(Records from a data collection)
━━━━━━━━━━━━━━━━━━━━━━━━━━━━━━

Pathway: Metabolic pathways - Acipenser ruthenus (sterlet) (part 4 of 14)
KEGG pathway arut01100
Organism: Acipenser ruthenus (sterlet) (Eukaryotes > Animals > Fishes > other Actinopterygii)

## Tetrahydrobiopterin biosynthesis, GTP => BH4 (module M00842, complete in this genome)
4. 2,5-Diamino-6-(5'-triphosphoryl-3',4'-trihydroxy-2'-oxopentyl)-amino-4-oxopyrimidine <=> 7,8-Dihydroneopterin 3'-triphosphate. 7,8-Dihydroneopterin 3'-triphosphate + H2O <=> 2,5-Diamino-6-(5'-triphosphoryl-3',4'-trihydroxy-2'-oxopentyl)-amino-4-oxopyrimidine (R04639, EC 3.5.4.16). Catalysed by GTP cyclohydrolase IA: gch2, 117408530, 117410406, gch1.
5. 7,8-Dihydroneopterin 3'-triphosphate <=> 6-Pyruvoyltetrahydropterin. 7,8-Dihydroneopterin 3'-triphosphate <=> 6-Pyruvoyltetrahydropterin + Triphosphate (R04286, EC 4.2.3.12). Catalysed by 6-pyruvoyltetrahydropterin/6-carboxytetrahydropterin synthase: pts (117423215).
6. 6-Pyruvoyltetrahydropterin <=> Tetrahydrobiopterin. Tetrahydrobiopterin + 2 NADP+ <=> 6-Pyruvoyltetrahydropterin + 2 NADPH + 2 H+ (R08208, EC 1.1.1.153). Catalysed by sepiapterin reductase: 117403601, 117403851.

## Pyrimidine deoxyribonucleotide biosynthesis, UDP => dTTP (module M00938, complete in this genome)
1. UDP <=> dUDP. Reaction R02018 (117405275, 117972644, 117394745, 117403249, 117410626, 117414183, 117964127, 117972104), as in step 7 of module M00053.
2. dUDP <=> dUTP. Reaction R02331 (117405620, 117407003, nme6, nme4, 117423585, 117423587, 117424533, 117424534, nme3, 117431785, ak9), as in step 8 of module M00053.
3. dUTP <=> dUMP. dUTP + H2O <=> dUMP + Diphosphate (R02100, EC 3.6.1.23). Catalysed by dUTP diphosphatase: 117428464, dut (117429409).
4. dUMP <=> dTMP. dUMP + 5,10-Methylenetetrahydrofolate <=> Dihydrofolate + dTMP (R02101, EC 2.1.1.45). Catalysed by thymidylate synthase: 117399227, 117435236.
5. dTMP <=> dTDP. ATP + dTMP <=> ADP + dTDP (R02094, EC 2.7.4.9). Catalysed by dTMP kinase: 117417158, 117423406.
6. dTDP <=> dTTP. ATP + dTDP <=> ADP + dTTP (R02093, EC 2.7.4.6). Catalysed by nucleoside-diphosphate kinase: 117405620, 117407003, nme6, nme4, 117423585, 117423587, 117424533, 117424534, nme3, 117431785; adenylate/nucleoside-diphosphate kinase: ak9.

## CMP-Neu5Ac/Neu5Gc biosynthesis, animals, UDP-GlcNAc => CMP-Neu5Ac => CMP-Neu5Gc (module M00955, complete in this genome)
1. UDP-N-acetyl-alpha-D-glucosamine <=> N-Acetyl-D-mannosamine. UDP-N-acetyl-alpha-D-glucosamine + H2O <=> N-Acetyl-D-mannosamine + UDP (R00414, EC 3.2.1.183). Catalysed by bifunctional UDP-N-acetylglucosamine 2-epimerase / N-acetylmannosamine kinase: 117408557, 117421398.
2. N-Acetyl-D-mannosamine <=> N-Acetyl-D-mannosamine 6-phosphate. ATP + N-Acetyl-D-mannosamine <=> ADP + N-Acetyl-D-mannosamine 6-phosphate (R02705, EC 2.7.1.60). Catalysed by bifunctional UDP-N-acetylglucosamine 2-epimerase / N-acetylmannosamine kinase: 117408557, 117421398.
3. N-Acetyl-D-mannosamine 6-phosphate <=> N-Acetylneuraminate 9-phosphate. N-Acetylneuraminate 9-phosphate + Orthophosphate <=> N-Acetyl-D-mannosamine 6-phosphate + Phosphoenolpyruvate + H2O (R04435, EC 2.5.1.56, 2.5.1.57). Catalysed by sialic acid synthase: nansa (117420829).
4. N-Acetylneuraminate 9-phosphate <=> N-Acetylneuraminate. N-Acetylneuraminate 9-phosphate + H2O <=> N-Acetylneuraminate + Orthophosphate (R01805, EC 3.1.3.29). Catalysed by N-acylneuraminate-9-phosphatase: nanp (117402227).
5. N-Acetylneuraminate <=> CMP-N-acetylneuraminate. CTP + N-Acetylneuraminate <=> Diphosphate + CMP-N-acetylneuraminate (R01117, EC 2.7.7.43). Catalysed by N-acylneuraminate/3-deoxy-D-glycero-D-galacto-nononate cytidylyltransferase: 117414820, 117419575.
6. CMP-N-acetylneuraminate <=> CMP-N-glycoloylneuraminate. CMP-N-acetylneuraminate + 2 Ferrocytochrome b5 + Oxygen + 2 H+ <=> CMP-N-glycoloylneuraminate + 2 Ferricytochrome b5 + H2O (R01115, EC 1.14.18.2). Catalysed by CMP-N-acetylneuraminate monooxygenase: 117973014.

## C19-Steroid hormone biosynthesis, pregnenolone => testosterone => dihydrotestosterone (module M00976, complete in this genome)
1. Pregnenolone <=> 17alpha-Hydroxypregnenolone. Reaction R03783 (117409034, cyp17a1), as in step 1 of module M00110.
2. 17alpha-Hydroxypregnenolone <=> Dehydroepiandrosterone. Reaction R08517 (117409034, cyp17a1), as in step 2 of module M00110.
3. Dehydroepiandrosterone <=> Androstenedione. Reaction R01837 (117406697, 117406856), as in step 3 of module M00110.
4. Androstenedione <=> Testosterone. Testosterone + NAD+ <=> Androstenedione + NADH + H+ (R01836, EC 1.1.1.239). Catalysed by 17beta-estradiol 17-dehydrogenase / 3alpha(17beta)-hydroxysteroid dehydrogenase (NAD+): 117424683, hsd17b2 (117425386). Alternatively: Testosterone + NADP+ <=> Androstenedione + NADPH + H+ (R01838, EC 1.1.1.64). Catalysed by testosterone 17beta-dehydrogenase (NADP+): 117411678, 117419279, 117968139.
5. Testosterone <=> Dihydrotestosterone. Dihydrotestosterone + NADP+ <=> Testosterone + NADPH + H+ (R02497, EC 1.3.1.22). Catalysed by 3-oxo-5-alpha-steroid 4-dehydrogenase 2: srd5a2a (117402459); 3-oxo-5-alpha-steroid 4-dehydrogenase 3 / polyprenol reductase: srd5a3 (117421513).

## C21-Steroid hormone biosynthesis, progesterone => cortisol/cortisone (module M00109, complete in this genome)
1. Progesterone <=> 17alpha-Hydroxyprogesterone. Progesterone + [Reduced NADPH---hemoprotein reductase] + Oxygen <=> 17alpha-Hydroxyprogesterone + [Oxidized NADPH---hemoprotein reductase] + H2O (R02211, EC 1.14.14.19). Catalysed by steroid 17alpha-monooxygenase / 17alpha-hydroxyprogesterone deacetylase: 117409034, cyp17a1.
2. 17alpha-Hydroxyprogesterone <=> 11-Deoxycortisol. 17alpha-Hydroxyprogesterone + [Reduced NADPH---hemoprotein reductase] + Oxygen <=> 11-Deoxycortisol + [Oxidized NADPH---hemoprotein reductase] + H2O (R03326, EC 1.14.14.16). Catalysed by steroid 21-monooxygenase: 117433933, 117964830.
3. 11-Deoxycortisol <=> Cortisol. 11-Deoxycortisol + 2 Reduced ferredoxin + Oxygen + 2 H+ <=> Cortisol + 2 Oxidized ferredoxin + H2O (R02843, EC 1.14.15.4). Catalysed by steroid 11beta-monooxygenase: 117395226, 117969833.
4. Cortisol <=> Cortisone. Cortisol + NAD+ <=> Cortisone + NADH + H+ (R02834, EC 1.1.1.-). Catalysed by corticosteroid 11-beta-dehydrogenase isozyme 2: 117424366, 117425367. Alternatively: Cortisol + NADP+ <=> Cortisone + NADPH + H+ (R02836, EC 1.1.1.146). Catalysed by corticosteroid 11-beta-dehydrogenase isozyme 1: 117401354, 117428859.
Nucleotide sugar metabolism in Helicobacter pylori Hp M1
Subsystem of AGORA2 Helicobacter pylori Hp M1, a genome-scale metabolic model of Helicobacter pylori Hp M1, version 2.01. It holds 4 reactions and 2 genes.
Reactions are grouped by the subsystem they have in other AGORA2 strains.

reaction | equation | compartment | EC | gene rule | PMID
GTP:alpha-D-glucose-1-phosphate guanylyltransferase | D-Glucose 1-phosphate + GTP + H+ => GDP-glucose + Diphosphate | cytoplasm | - | HPHPM1_RS04450 | -
Glucose-1-Phosphate Thymidylyltransferase | dTTP + D-Glucose 1-phosphate + H+ => dTDP-glucose(2-) + Diphosphate | cytoplasm | 2.7.7.24 | - | -
DTDPglucose 4, 6-Dehydratase | dTDP-glucose(2-) => dTDP-4-dehydro-6-deoxy-alpha-D-glucose(2-) + H2O | cytoplasm | 4.2.1.46 | - | -
UDP-4-amino-4-deoxy-L-arabinose--oxoglutarate aminotransferase | L-glutamate + UDP-4-ketopentose <=> 2-Oxoglutarate + UDP-4-amino-4-deoxy-L-arabinose | cytoplasm | - | WP_000712887.1 | -
Lysine metabolism in Escherichia coli P0304816 1
Subsystem of AGORA2 Escherichia coli P0304816 1, a genome-scale metabolic model of Escherichia coli P0304816 1, version 2.01. It holds 15 reactions and 11 genes.

1. 4-hydroxy-tetrahydrodipicolinate synthase
   L-Aspartate 4-semialdehyde + Pyruvate ⇌ 4-hydroxy-tetrahydrodipicolinate + H2O + H+  (cytosol)
   Genes: 1116177.3.3256.peg

2. 4-hydroxy-tetrahydrodipicolinate reductase
   4-hydroxy-tetrahydrodipicolinate + H+ + NADH ⇌ H2O + NAD+ + 2,3,4,5-Tetrahydrodipicolinate  (cytosol)
   Genes: 1116177.3.2628.peg

3. tetrahydrodipicolinate succinylase, EC 2.3.1.117
   H2O + Succinyl-CoA + 2,3,4,5-Tetrahydrodipicolinate → CoA + N-Succinyl-2-L-amino-6-oxoheptanedioate  (cytosol)
   Genes: 1116177.3.2770.peg

4. succinyldiaminopimelate transaminase, EC 2.6.1.17
   2-Oxoglutarate + N-Succinyl-LL-2,6-diaminoheptanedioate ⇌ L-glutamate + N-Succinyl-2-L-amino-6-oxoheptanedioate  (cytosol)
   Genes: 1116177.3.4317_8.peg

5. 5-aminopentanoate:2-oxoglutarate aminotransferase, EC 2.6.1.48
   5-Aminopentanoate + 2-Oxoglutarate ⇌ L-glutamate + 5-Oxopentanoate  (cytosol)

6. glutarate-semialdehyde:NAD+ oxidoreductase, EC 1.2.1.20
   H2O + NAD+ + 5-Oxopentanoate ⇌ Glutarate + 2 H+ + NADH  (cytosol)

7. glutaryl-CoA synthetase, EC 6.2.1.6
   ATP + CoA + Glutarate → ADP + glutaryl-CoA(5-) + phosphate  (cytosol)

8. N-acetyl-L,L-diaminopimelate deacetylase, EC 3.5.1.47
   H2O + N6-Acetyl-LL-2,6-diaminoheptanedioate ⇌ LL-2,6-Diaminoheptanedioate + Acetate  (cytosol)
   Genes: 1116177.3.4803_17.peg

9. diaminopimelate epimerase, EC 5.1.1.7
   LL-2,6-Diaminoheptanedioate ⇌ meso-2,6-Diaminoheptanedioate  (cytosol)
   Genes: ECP03048161_RS02735

10. diaminopimelate decarboxylase, EC 4.1.1.20
   meso-2,6-Diaminoheptanedioate + H+ → CO2 + L-lysine  (cytosol)
   Genes: 1116177.3.2956_21.peg

11. Lysine 2,3-aminomutase (EC 5.4.3.2)
   L-lysine ⇌ (3S)-3,6-Diaminohexanoate  (cytosol)
   Genes: ECP03048161_RS01010

12. lysine decarboxylase, EC 4.1.1.18
   H+ + L-lysine → 1,5-Diaminopentane + CO2  (cytosol)
   Genes: ECP03048161_RS01100 or ECP03048161_RS12110

13. Cadaverine aminotranferase
   1,5-Diaminopentane + 2-Oxoglutarate → L-glutamate + H2O + H+ + Piperideine  (cytosol)

14. Piperideine dehydrogenase, EC 1.5.1
   2 H2O + NAD+ + Piperideine → 5-Aminopentanoate + H+ + NADH  (cytosol)

15. succinyl-diaminopimelate desuccinylase, EC 3.5.1.18
   H2O + N-Succinyl-LL-2,6-diaminoheptanedioate → LL-2,6-Diaminoheptanedioate + Succinate  (cytosol)
   Genes: 1116177.3.3248.peg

━━━━━━━━━━━━━━━━━━━━━━━━━━━━━━

**What the task asks:**
Would you copy, unchanged, the stretch of the records above that begins at the line containing "2. 17alpha-Hydroxyprogesterone <=>" and ends at the line containing "3. 11-Deoxycortisol <=>", and only that?

**Written solution:**
2. 17alpha-Hydroxyprogesterone <=> 11-Deoxycortisol. 17alpha-Hydroxyprogesterone + [Reduced NADPH---hemoprotein reductase] + Oxygen <=> 11-Deoxycortisol + [Oxidized NADPH---hemoprotein reductase] + H2O (R03326, EC 1.14.14.16). Catalysed by steroid 21-monooxygenase: 117433933, 117964830.
3. 11-Deoxycortisol <=> Cortisol. 11-Deoxycortisol + 2 Reduced ferredoxin + Oxygen + 2 H+ <=> Cortisol + 2 Oxidized ferredoxin + H2O (R02843, EC 1.14.15.4). Catalysed by steroid 11beta-monooxygenase: 117395226, 117969833.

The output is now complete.